#### [What needs to be done]
Filter these entries down to lines holding "serS".

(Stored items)
Path2Models BMID000000141583: Aminoacyl-tRNA biosynthesis
Organism: Helicobacter felis (strain ATCC 49179 / NCTC 12436 / CS1)
26 reactions and 52 genes.
The model assigns no subsystems; reactions are grouped by the KEGG pathway of their KEGG reaction. Arrows are two-way because the pipeline did not curate directions.

reaction | equation | compartment | EC | gene rule | PMID
selenophosphate:L-seryl-tRNASec selenium transferase | H(+) + phosphate + L-selenocysteinyl-tRNA(Sec) ⇌ selenophosphate + L-seryl-tRNA(Sec) | intracellular | 2.9.1.1 | HFELIS_07180 or MetaCyc_GHMC_712_MONOMER or MetaCyc_GHMC_714_MONOMER | -
L-serine:tRNASec ligase (AMP-forming) | H(+) + ATP + L-serine + tRNA(Sec) ⇌ diphosphate(3-) + AMP + L-seryl-tRNA(Sec) | intracellular | 6.1.1.11 | serS [HFELIS_02160] or MetaCyc_GHMC_195_MONOMER | -
L-glutamate:tRNA(Glu) ligase (AMP-forming) | ATP + L-glutamate + tRNA(Glu) ⇌ diphosphate(3-) + AMP + L-glutamyl-tRNA(Glu) | intracellular | 6.1.1.17, 6.1.1.24 | gltX [HFELIS_13980] or gltX [HFELIS_15390] or MetaCyc_GHMC_1404_MONOMER or MetaCyc_GHMC_1544_MONOMER | -
Glu-tRNA(Gln):L-glutamine amido-ligase(ADP-forming) | H2O + ATP + L-glutamine zwitterion + L-glutamyl-tRNA(Glu) ⇌ 2 H(+) + ADP + L-glutamate + Gln-tRNA(Gln) + phosphate | intracellular | 6.3.5.7 | gatB [HFELIS_05810] or gatA [HFELIS_07510] or gatC [HFELIS_13370] or MetaCyc_GHMC_747_MONOMER or MetaCyc_GHMC_1343_MONOMER | -
L-Glutamine:tRNA(Gln) ligase (AMP-forming) | H(+) + diphosphate(3-) + AMP + Gln-tRNA(Gln) ⇌ ATP + L-glutamine zwitterion + tRNA(Gln) | intracellular | 6.1.1.18 | - | -
Asp-tRNA(Asn):L-glutamine amido-ligase (ADP-forming) | H2O + ATP + L-glutamine zwitterion + L-aspartyl-tRNA(Asn) ⇌ 2 H(+) + ADP + L-glutamate + Asn-tRNA(Asn) + phosphate | intracellular | 6.3.5.6 | gatB [HFELIS_05810] or gatA [HFELIS_07510] or gatC [HFELIS_13370] | -
L-Asparagine:tRNA(Asn) ligase (AMP-forming) | H(+) + diphosphate(3-) + AMP + Asn-tRNA(Asn) ⇌ L-asparagine zwitterion + ATP + tRNA(Asn) | intracellular | 6.1.1.22 | MetaCyc_GHMC_443_MONOMER | -
L-Glutamate:tRNA(Gln) ligase (AMP-forming) | H(+) + ATP + tRNA(Gln) + L-glutamate ⇌ diphosphate(3-) + AMP + L-glutamyl-tRNA(Glu) | intracellular | 6.1.1.24 | MetaCyc_GHMC_1544_MONOMER | -
L-Isoleucine:tRNA(Ile) ligase (AMP-forming) | H(+) + diphosphate(3-) + AMP + L-isoleucyl-tRNA(Ile) ⇌ L-isoleucine zwitterion + ATP + tRNA(Ile) | intracellular | 6.1.1.5 | ileS [HFELIS_03510] or MetaCyc_GHMC_337_MONOMER | -
L-Histidine:tRNA(His) ligase (AMP-forming) | H(+) + diphosphate(3-) + AMP + L-histidyl-tRNA(His) ⇌ L-histidine zwitterion + ATP + tRNA(His) | intracellular | 6.1.1.21 | hisS [HFELIS_05700] or MetaCyc_GHMC_563_MONOMER | -
L-Phenylalanine:tRNA(Ala) ligase (AMP-forming) | H(+) + diphosphate(3-) + AMP + L-phenylalanyl-tRNA(Phe) ⇌ ATP + tRNA(Phe) + L-phenylalanine | intracellular | 6.1.1.20 | ytpR [HFELIS_09460] or pheS [HFELIS_09470] or MetaCyc_GHMC_949_MONOMER or MetaCyc_GHMC_950_MONOMER | -
L-Arginine:tRNA(Arg) ligase (AMP-forming) | 2 H(+) + diphosphate(3-) + AMP + Arg-tRNA(Arg) ⇌ ATP + L-argininium(1+) + tRNA(Arg) | intracellular | 6.1.1.19 | argS [HFELIS_15310] or MetaCyc_GHMC_1536_MONOMER | -
L-Cysteine:tRNA(Cys) ligase (AMP-forming) | H(+) + ATP + L-cysteine zwitterion + tRNA(Cys) ⇌ diphosphate(3-) + AMP + L-cysteinyl-tRNA(Cys) | intracellular | 6.1.1.16 | cysS [HFELIS_06410] or MetaCyc_GHMC_636_MONOMER | -
glycine:tRNA(Gly) ligase (AMP-forming) | H(+) + diphosphate(3-) + AMP + glycyl-tRNA(Gly) ⇌ glycine + ATP + tRNA(Gly) | intracellular | 6.1.1.14 | glyQ [HFELIS_09610] or glyS [HFELIS_09670] or MetaCyc_GHMC_964_MONOMER or MetaCyc_GHMC_970_MONOMER | -
L-Aspartate:tRNA(Asp) ligase (AMP-forming) | ATP + L-aspartate(1-) + tRNA(Asp) ⇌ diphosphate(3-) + AMP + L-aspartyl-tRNA(Asn) | intracellular | 6.1.1.12, 6.1.1.23 | aspS [HFELIS_05000] or MetaCyc_GHMC_488_MONOMER | -
L-Serine:tRNA(Ser) ligase (AMP-forming) | H(+) + diphosphate(3-) + AMP + L-seryl-tRNA(Ser) ⇌ ATP + L-serine + tRNA(Ser) | intracellular | 6.1.1.11 | serS [HFELIS_02160] or MetaCyc_GHMC_195_MONOMER | -
L-Methionine:tRNAMet ligase (AMP-forming) | H(+) + diphosphate(3-) + AMP + Met-tRNA(Met) ⇌ ATP + L-methionine zwitterion + tRNA(Met) | intracellular | 6.1.1.10 | metG [HFELIS_07210] or MetaCyc_GHMC_717_MONOMER | -
L-Valine:tRNAVal ligase (AMP-forming) | H(+) + diphosphate(3-) + AMP + L-valyl-tRNA(Val) ⇌ L-valine zwitterion + ATP + tRNA(Val) | intracellular | 6.1.1.9 | HFELIS_RS02225 [HFELIS_04580] or MetaCyc_GHMC_120_MONOMER or MetaCyc_GHMC_447_MONOMER | -
L-Alanine:tRNA(Ala) ligase (AMP-forming) | H(+) + diphosphate(3-) + AMP + Ala-tRNA(Ala) ⇌ ATP + L-alanine zwitterion + tRNA(Ala) | intracellular | 6.1.1.7 | alaS [HFELIS_06950] or MetaCyc_GHMC_693_MONOMER | -
L-Lysine:tRNALys ligase (AMP-forming) | H(+) + ATP + L-lysinium(1+) + MNXM95609 ⇌ diphosphate(3-) + AMP + L-lysyl-tRNA(Lys) | intracellular | 6.1.1.6 | lysS [HFELIS_13000] or MetaCyc_GHMC_1306_MONOMER | -
L-Leucine:tRNA(Leu) ligase (AMP-forming) | H(+) + diphosphate(3-) + AMP + Leu-tRNA(Leu) ⇌ L-leucine zwitterion + ATP + tRNA(Leu) | intracellular | 6.1.1.4 | leuS [HFELIS_04840] or MetaCyc_GHMC_472_MONOMER | -
L-Threonine:tRNA(Thr) ligase (AMP-forming) | H(+) + diphosphate(3-) + AMP + L-threonyl-tRNA(Thr) ⇌ L-threonine zwitterion + ATP + tRNA(Thr) | intracellular | 6.1.1.3 | thrS [HFELIS_09030] or MetaCyc_GHMC_906_MONOMER | -
L-Tryptophan -tRNA(Trp) ligase (AMP-forming) | H(+) + diphosphate(3-) + AMP + L-tryptophyl-tRNA(Trp) ⇌ ATP + tRNA(Trp) + L-tryptophan zwitterion | intracellular | 6.1.1.2 | trpS [HFELIS_10110] or MetaCyc_GHMC_1014_MONOMER | -
L-Tyrosine:tRNA(Tyr) ligase (AMP-forming) | H(+) + diphosphate(3-) + AMP + L-tyrosyl-tRNA(Tyr) ⇌ ATP + L-tyrosine zwitterion + tRNA(Tyr) | intracellular | 6.1.1.1 | tyrS [HFELIS_03610] or MetaCyc_GHMC_347_MONOMER | -
L-proline:tRNA(Pro) ligase (AMP-forming) | H(+) + diphosphate(3-) + AMP + L-prolyl-tRNA(Pro) ⇌ L-proline + ATP + tRNA(Pro) | intracellular | 6.1.1.15 | proS [HFELIS_06220] or MetaCyc_GHMC_617_MONOMER | -
10-Formyltetrahydrofolate:L-methionyl-tRNA N-formyltransferase | (6S)-5,6,7,8-tetrahydrofolate + N-formylmethionyl-tRNA(fMet) ⇌ 10-formyltetrahydrofolate(2-) + Met-tRNA(Met) | intracellular | 2.1.2.9 | fmt [HFELIS_14590] | -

#### [Final answer]
L-serine:tRNASec ligase (AMP-forming) | H(+) + ATP + L-serine + tRNA(Sec) ⇌ diphosphate(3-) + AMP + L-seryl-tRNA(Sec) | intracellular | 6.1.1.11 | serS [HFELIS_02160] or MetaCyc_GHMC_195_MONOMER | -
L-Serine:tRNA(Ser) ligase (AMP-forming) | H(+) + diphosphate(3-) + AMP + L-seryl-tRNA(Ser) ⇌ ATP + L-serine + tRNA(Ser) | intracellular | 6.1.1.11 | serS [HFELIS_02160] or MetaCyc_GHMC_195_MONOMER | -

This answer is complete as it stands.